Brief –
Below are the entries; give again exactly the lines from the one mentioning "(7) 3-Phospho-D-glyceroyl phosphate" through the one mentioning "(8) 3-Phospho-D-glycerate <=>", inclusive.

━━━━━ Input for this task ━━━━━

Glycolysis (Embden-Meyerhof pathway), glucose => pyruvate (module M00001, complete in this genome):
(1) alpha-D-Glucose => alpha-D-Glucose 6-phosphate. ATP + alpha-D-Glucose <=> ADP + alpha-D-Glucose 6-phosphate (R01786, EC 2.7.1.2). Catalysed by glucokinase: MQE23_24650. Alternatively: Polyphosphate + alpha-D-Glucose <=> Polyphosphate + alpha-D-Glucose 6-phosphate (R02189, EC 2.7.1.63). Catalysed by polyphosphate glucokinase: MQE23_16090.
(2) alpha-D-Glucose 6-phosphate <=> D-Fructose 6-phosphate (R13199, EC 5.3.1.9). Catalysed by glucose-6-phosphate isomerase: pgi (MQE23_07845), pgi (MQE23_33555).
(3) D-Fructose 6-phosphate => D-Fructose 1,6-bisphosphate. Reaction R00756 or R05805. No gene of this genome is placed on this step.
(4) D-Fructose 1,6-bisphosphate <=> Glycerone phosphate + D-Glyceraldehyde 3-phosphate. Reaction R01068. No gene of this genome is placed on this step.
(5) Glycerone phosphate <=> D-Glyceraldehyde 3-phosphate. D-Glyceraldehyde 3-phosphate <=> Glycerone phosphate (R01015, EC 5.3.1.1). Catalysed by triosephosphate isomerase (TIM): tpiA (MQE23_33535).
(6) D-Glyceraldehyde 3-phosphate <=> 3-Phospho-D-glyceroyl phosphate. D-Glyceraldehyde 3-phosphate + Orthophosphate + NAD+ <=> 3-Phospho-D-glyceroyl phosphate + NADH + H+ (R01061, EC 1.2.1.12). Catalysed by glyceraldehyde 3-phosphate dehydrogenase (phosphorylating): gap (MQE23_40985).
(7) 3-Phospho-D-glyceroyl phosphate <=> 3-Phospho-D-glycerate. Reaction R01512. No gene of this genome is placed on this step.
(8) 3-Phospho-D-glycerate <=> 2-Phospho-D-glycerate. Reaction R01518. No gene of this genome is placed on this step.
(9) 2-Phospho-D-glycerate <=> Phosphoenolpyruvate. Reaction R00658. No gene of this genome is placed on this step.
(10) Phosphoenolpyruvate => Pyruvate. ATP + Pyruvate <=> ADP + Phosphoenolpyruvate (R00200, EC 2.7.1.40). Catalysed by pyruvate kinase: pyk (MQE23_14305), pyk (MQE23_33065).

Pentose phosphate pathway, oxidative phase, glucose-6P => ribulose-5P (module M00006, complete in this genome):
(1) beta-D-Glucose 6-phosphate => D-Glucono-1,5-lactone 6-phosphate. beta-D-Glucose 6-phosphate + NADP+ <=> D-Glucono-1,5-lactone 6-phosphate + NADPH + H+ (R02736, EC 1.1.1.363, 1.1.1.49). Catalysed by glucose-6-phosphate 1-dehydrogenase: zwf (MQE23_07835), zwf (MQE23_33615). Alternatively: beta-D-Glucose 6-phosphate + NAD+ <=> D-Glucono-1,5-lactone 6-phosphate + NADH + H+ (R10907, EC 1.1.1.363). Catalysed by glucose-6-phosphate 1-dehydrogenase: zwf.
(2) D-Glucono-1,5-lactone 6-phosphate => 6-Phospho-D-gluconate. D-Glucono-1,5-lactone 6-phosphate + H2O <=> 6-Phospho-D-gluconate (R02035, EC 3.1.1.31). Catalysed by 6-phosphogluconolactonase: pgl (MQE23_33605).
(3) 6-Phospho-D-gluconate => D-Ribulose 5-phosphate. 6-Phospho-D-gluconate + NADP+ <=> D-Ribulose 5-phosphate + CO2 + NADPH + H+ (R01528, EC 1.1.1.44). Catalysed by 6-phosphogluconate dehydrogenase: gndA (MQE23_06245), gnd (MQE23_07850), gnd (MQE23_22450). Alternatively: 6-Phospho-D-gluconate + NAD+ <=> D-Ribulose 5-phosphate + CO2 + NADH + H+ (R10221, EC 1.1.1.343). Catalysed by 6-phosphogluconate dehydrogenase: gndA, gnd.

━━━━━

Answer below –
(7) 3-Phospho-D-glyceroyl phosphate <=> 3-Phospho-D-glycerate. Reaction R01512. No gene of this genome is placed on this step.
(8) 3-Phospho-D-glycerate <=> 2-Phospho-D-glycerate. Reaction R01518. No gene of this genome is placed on this step.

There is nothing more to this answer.